September 22, 2008 - Women with early stage breast cancer who choose lumpectomy and radiation as their treatment option may be able to significantly shorten their total treatment time using three-dimensional conformal radiation therapy (3DCRT) according to new research from the Radiation Therapy Oncology Group (RTOG) presented at ASTRO 2008.
RTOG, an NCI-funded national clinical trials group, is a clinical research component of the American College of Radiology (ACR).
Breast conserving therapy of lumpectomy followed by radiotherapy, with its superior cosmetic result and equivalent survival outcome, is an accepted option instead of mastectomy for many patients with stage I or II breast cancer. A major drawback of standard breast conserving therapy is that it is a more complicated treatment regimen requiring five to seven weeks to complete radiotherapy. Using 3DCRT to more accurately target the radiation and spare uninvolved areas of the breast, RTOG researchers are able to deliver radiation to the tumor bed site in higher doses more quickly thus shortening the post lumpectomy treatment time to one week.
“These are very preliminary but encouraging results for women who need treatment but who also have families, careers and other factors to consider when deciding on breast conservation therapy for cancer," said Frank Vicini, M.D., chief of oncology, Beaumont Hospitals, Royal Oak, Mich. “We are leading a large, National Cancer Institute-sponsored clinical trial to give us more information on the benefits vs. risks of accelerated breast irradiation in one week compared to standard radiation therapy for up to seven weeks.”

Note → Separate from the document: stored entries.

Source: Rummagene, which extracts columns of genes from supplementary tables. Genes are given as human symbols even where the study used another organism, and not in the table's order.

Genes (5): FOXC2, GATA2, GJA4, ITGA9, TIE1
Column: jci-134-176577-s055.xlsx-Figure_4D-Unnamed_0

Genes (6): ANGPT2, APLN, ESM1, PIEZO1, PRDM1, TIE1
Column: jci-134-176577-s055.xlsx-Suppl_Fig_2B-Unnamed_0

Paper: PMC11093609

The phase II study, RTOG 0319, enrolled 58 women from 24 academic and community institutions in the U.S. and Canada from August 2003 until April 2004. The women enrolled on the study received 3DCRT twice daily, with each dose separated by six hours, for five consecutive days. Fifty-three of the patients were evaluable for efficacy reporting with a median follow-up of 4.0 years. At four years the disease-free survival rate was 84 percent, mastectomy-free survival was 90 percent, and overall survival was 96 percent. This is comparable to published rates for standard therapy.
“RTOG is able to test innovative treatment options such as accelerated partial breast irradiation with 3DCRT in a wide variety of treatment facilities both in the community and in academic centers. This allows us to respond to the needs of community physicians and moves proven, new therapies into general practice faster,” said Walter J. Curran, Jr., the RTOG Group Chair, and the Lawrence W. Davis Professor and chair of the department of radiation oncology in the Emory School of Medicine and chief medical officer of the Emory Winship Cancer Institute.